WHAT IS BEING ASKED: Please repeat the records exactly from their first line, finishing at the line containing "carrier protein: JG479_01025." and including it.
DATASET section start
[Further reactions]
* Acetyl-CoA => Malonyl-CoA. ATP + Acetyl-CoA + HCO3- <=> ADP + Orthophosphate + Malonyl-CoA (R00742, EC 6.4.1.2). Catalysed by acetyl-CoA carboxylase, biotin carboxylase subunit: accC (JG479_01030); acetyl-CoA carboxylase carboxyl transferase subunit alpha: accA (JG479_05315); acetyl-CoA carboxylase carboxyl transferase subunit beta: JG479_04990; acetyl-CoA carboxylase biotin carboxyl carrier protein: JG479_01025.
* 3-Hydroxypropionyl-CoA => Propenoyl-CoA. 3-Hydroxypropionyl-CoA <=> Propenoyl-CoA + H2O (R03045, EC 4.2.1.17). Catalysed by 3-hydroxyacyl-CoA dehydrogenase / enoyl-CoA hydratase / 3-hydroxybutyryl-CoA epimerase: fadJ (JG479_11290); 3-hydroxyacyl-CoA dehydrogenase / enoyl-CoA hydratase / 3-hydroxybutyryl-CoA epimerase / enoyl-CoA isomerase: fadB (JG479_00055).
* Crotonoyl-CoA <=> (S)-3-Hydroxybutanoyl-CoA. (S)-3-Hydroxybutanoyl-CoA <=> Crotonoyl-CoA + H2O (R03026, EC 4.2.1.17). Catalysed by 3-hydroxyacyl-CoA dehydrogenase / enoyl-CoA hydratase / 3-hydroxybutyryl-CoA epimerase: fadJ; 3-hydroxyacyl-CoA dehydrogenase / enoyl-CoA hydratase / 3-hydroxybutyryl-CoA epimerase / enoyl-CoA isomerase: fadB.
* (S)-3-Hydroxybutanoyl-CoA <=> Acetoacetyl-CoA. (S)-3-Hydroxybutanoyl-CoA + NAD+ <=> Acetoacetyl-CoA + NADH + H+ (R01975, EC 1.1.1.35). Catalysed by 3-hydroxyacyl-CoA dehydrogenase / enoyl-CoA hydratase / 3-hydroxybutyryl-CoA epimerase: fadJ; 3-hydroxyacyl-CoA dehydrogenase / enoyl-CoA hydratase / 3-hydroxybutyryl-CoA epimerase / enoyl-CoA isomerase: fadB.
* Acetoacetyl-CoA <=> Acetyl-CoA. 2 Acetyl-CoA <=> CoA + Acetoacetyl-CoA (R00238, EC 2.3.1.9). Catalysed by acetyl-CoA C-acetyltransferase: JG479_07610.
* Pyruvate => Phosphoenolpyruvate. ATP + Pyruvate + H2O <=> AMP + Phosphoenolpyruvate + Orthophosphate (R00199, EC 2.7.9.2). Catalysed by pyruvate, water dikinase: ppsA (JG479_16770).
* alpha-D-Glucose => alpha-D-Glucose 6-phosphate. ATP + alpha-D-Glucose <=> ADP + alpha-D-Glucose 6-phosphate (R01786, EC 2.7.1.2). Catalysed by glucokinase: glk (JG479_07060).
* Hydrogen peroxide => Oxygen. 2 Hydrogen peroxide <=> Oxygen + 2 H2O (R00009, EC 1.11.1.6). Catalysed by catalase: JG479_03475, JG479_18795.
* D-Glycerate => 3-Phospho-D-glycerate. ATP + D-Glycerate <=> ADP + 3-Phospho-D-glycerate (R01514, EC 2.7.1.31). Catalysed by D-glycerate 3-kinase: JG479_17665.
* (S)-Malate <=> Pyruvate. (S)-Malate + NAD+ <=> Pyruvate + CO2 + NADH + H+ (R00214, EC 1.1.1.38). Catalysed by malate dehydrogenase (oxaloacetate-decarboxylating): JG479_07945.
* Acetate => Acetyl-CoA. ATP + Acetate + CoA <=> AMP + Diphosphate + Acetyl-CoA (R00235, EC 6.2.1.1). Catalysed by acetyl-CoA synthetase: acs (JG479_12355).
* 10-Formyltetrahydrofolate => 5,10-Methenyltetrahydrofolate. 5,10-Methenyltetrahydrofolate + H2O <=> 10-Formyltetrahydrofolate + H+ (R01655, EC 3.5.4.9). Catalysed by methylenetetrahydrofolate dehydrogenase (NADP+) / methenyltetrahydrofolate cyclohydrolase: folD (JG479_05045).
* 5,10-Methenyltetrahydrofolate => 5,10-Methylenetetrahydrofolate. 5,10-Methylenetetrahydrofolate + NADP+ <=> 5,10-Methenyltetrahydrofolate + NADPH (R01220, EC 1.5.1.5). Catalysed by methylenetetrahydrofolate dehydrogenase (NADP+) / methenyltetrahydrofolate cyclohydrolase: folD.
* 3-Oxopropanoate => Acetyl-CoA. 3-Oxopropanoate + CoA + NAD+ <=> Acetyl-CoA + CO2 + NADH + H+ (R00705, EC 1.2.1.18, 1.2.1.27). Catalysed by malonate-semialdehyde dehydrogenase (acetylating) / methylmalonate-semialdehyde dehydrogenase: JG479_07615.
* 3-Oxopropanoate => Acetyl-CoA. 3-Oxopropanoate + CoA + NADP+ <=> Acetyl-CoA + CO2 + NADPH + H+ (R00706, EC 1.2.1.18). Catalysed by malonate-semialdehyde dehydrogenase (acetylating) / methylmalonate-semialdehyde dehydrogenase: JG479_07615.
* 2-Dehydro-3-deoxy-D-gluconate => 2-Dehydro-3-deoxy-6-phospho-D-gluconate. ATP + 2-Dehydro-3-deoxy-D-gluconate <=> ADP + 2-Dehydro-3-deoxy-6-phospho-D-gluconate (R01541, EC 2.7.1.45). Catalysed by 2-dehydro-3-deoxygluconokinase: JG479_10440.
* Oxaloacetate => Phosphoenolpyruvate. ATP + Oxaloacetate <=> ADP + Phosphoenolpyruvate + CO2 (R00341, EC 4.1.1.49). Catalysed by phosphoenolpyruvate carboxykinase (ATP): JG479_01315.
* (S)-Malate <=> Pyruvate + CO2. (S)-Malate + NADP+ <=> Pyruvate + CO2 + NADPH + H+ (R00216, EC 1.1.1.40). Catalysed by malate dehydrogenase (oxaloacetate-decarboxylating)(NADP+): JG479_01755.
* L-Serine => O-Acetyl-L-serine. L-Serine + Acetyl-CoA <=> O-Acetyl-L-serine + CoA (R00586, EC 2.3.1.30). Catalysed by serine O-acetyltransferase: cysE (JG479_03855), JG479_06570.
* D-Ribose 5-phosphate <=> 5-Phospho-alpha-D-ribose 1-diphosphate. ATP + D-Ribose 5-phosphate <=> AMP + 5-Phospho-alpha-D-ribose 1-diphosphate (R01049, EC 2.7.6.1). Catalysed by ribose-phosphate pyrophosphokinase: JG479_10750.
* Pyruvate => Acetyl-CoA. Pyruvate + CoA + NAD+ <=> Acetyl-CoA + CO2 + NADH + H+ (R00209, EC 1.2.1.104). Catalysed by pyruvate dehydrogenase E1 component: aceE (JG479_14335); dihydrolipoyl dehydrogenase: JG479_04340, lpdA; pyruvate dehydrogenase E2 component (dihydrolipoyllysine-residue acetyltransferase): aceF (JG479_14330).
* Crotonoyl-CoA => Butanoyl-CoA. Butanoyl-CoA + NAD+ <=> Crotonoyl-CoA + NADH + H+ (R01171, EC 1.3.1.44). Catalysed by enoyl-[acyl-carrier protein] reductase / trans-2-enoyl-CoA reductase (NAD+): JG479_12140.
* 2-Oxoglutarate => Succinyl-CoA. 2-Oxoglutarate + CoA + NAD+ <=> Succinyl-CoA + CO2 + NADH + H+ (R08549, EC 1.2.1.105). Catalysed by 2-oxoglutarate dehydrogenase E1 component: sucA; dihydrolipoyl dehydrogenase: JG479_04340, lpdA; 2-oxoglutarate dehydrogenase E2 component (dihydrolipoamide succinyltransferase): odhB.
* alpha-D-Glucose 6-phosphate <=> beta-D-Fructose 6-phosphate (R02740, EC 5.3.1.9). Catalysed by glucose-6-phosphate isomerase: pgi.
* L-Serine => Ammonia + Pyruvate. L-Serine <=> Pyruvate + Ammonia (R00220, EC 4.3.1.17, 4.3.1.19). Catalysed by L-serine dehydratase: JG479_10060; threonine dehydratase: ilvA (JG479_01540).
* D-Gluconic acid => 6-Phospho-D-gluconate. ATP + D-Gluconic acid <=> ADP + 6-Phospho-D-gluconate (R01737, EC 2.7.1.12). Catalysed by gluconokinase: JG479_17155.
* Formaldehyde => Formate. S-Formylglutathione + H2O <=> Formate + Glutathione (R00527, EC 3.1.2.12). Catalysed by S-formylglutathione hydrolase: fghA (JG479_07205).
* Formaldehyde => Formate. S-(Hydroxymethyl)glutathione + NAD+ <=> S-Formylglutathione + NADH + H+ (R06983, EC 1.1.1.284). Catalysed by S-(hydroxymethyl)glutathione dehydrogenase / alcohol dehydrogenase: JG479_07210.
* D-Glucono-1,5-lactone => D-Gluconic acid. D-Glucono-1,5-lactone + H2O <=> D-Gluconic acid (R01519, EC 3.1.1.17). Catalysed by gluconolactonase: JG479_08975.

Name of this pathway: Carbon metabolism - Pseudoalteromonas sp. LC2018020214
KEGG pathway pslc01200
Class: Pathway map

[Modules complete in this genome]
* Serine biosynthesis, glycerate-3P => serine (M00020)
* Citrate cycle, first carbon oxidation, oxaloacetate => 2-oxoglutarate (M00010)
* Citrate cycle, second carbon oxidation, 2-oxoglutarate => oxaloacetate (M00011)
* Glyoxylate cycle (M00012)
* Glycolysis, core module involving three-carbon compounds (M00002)
* Pentose phosphate pathway (Pentose phosphate cycle) (M00004)
* PRPP biosynthesis, ribose-5P => PRPP (M00005)
* Pentose phosphate pathway, oxidative phase, glucose-6P => ribulose-5P (M00006)
* Pentose phosphate pathway, non-oxidative phase, fructose-6P => ribose-5P (M00007)
* Entner-Doudoroff pathway, glucose-6P => glyceraldehyde-3P + pyruvate (M00008)
* Citrate cycle (TCA cycle, Krebs cycle) (M00009)
* Glycine cleavage system (M00621)
* Phosphate acetyltransferase-acetate kinase pathway, acetyl-CoA => acetate (M00579)
* CAM (Crassulacean acid metabolism), dark (M00168)
* Pyruvate oxidation, pyruvate => acetyl-CoA (M00307)
* Methylcitrate cycle (M00982)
DATASET section end
WRITTEN REPLY:
[Further reactions]
* Acetyl-CoA => Malonyl-CoA. ATP + Acetyl-CoA + HCO3- <=> ADP + Orthophosphate + Malonyl-CoA (R00742, EC 6.4.1.2). Catalysed by acetyl-CoA carboxylase, biotin carboxylase subunit: accC (JG479_01030); acetyl-CoA carboxylase carboxyl transferase subunit alpha: accA (JG479_05315); acetyl-CoA carboxylase carboxyl transferase subunit beta: JG479_04990; acetyl-CoA carboxylase biotin carboxyl carrier protein: JG479_01025.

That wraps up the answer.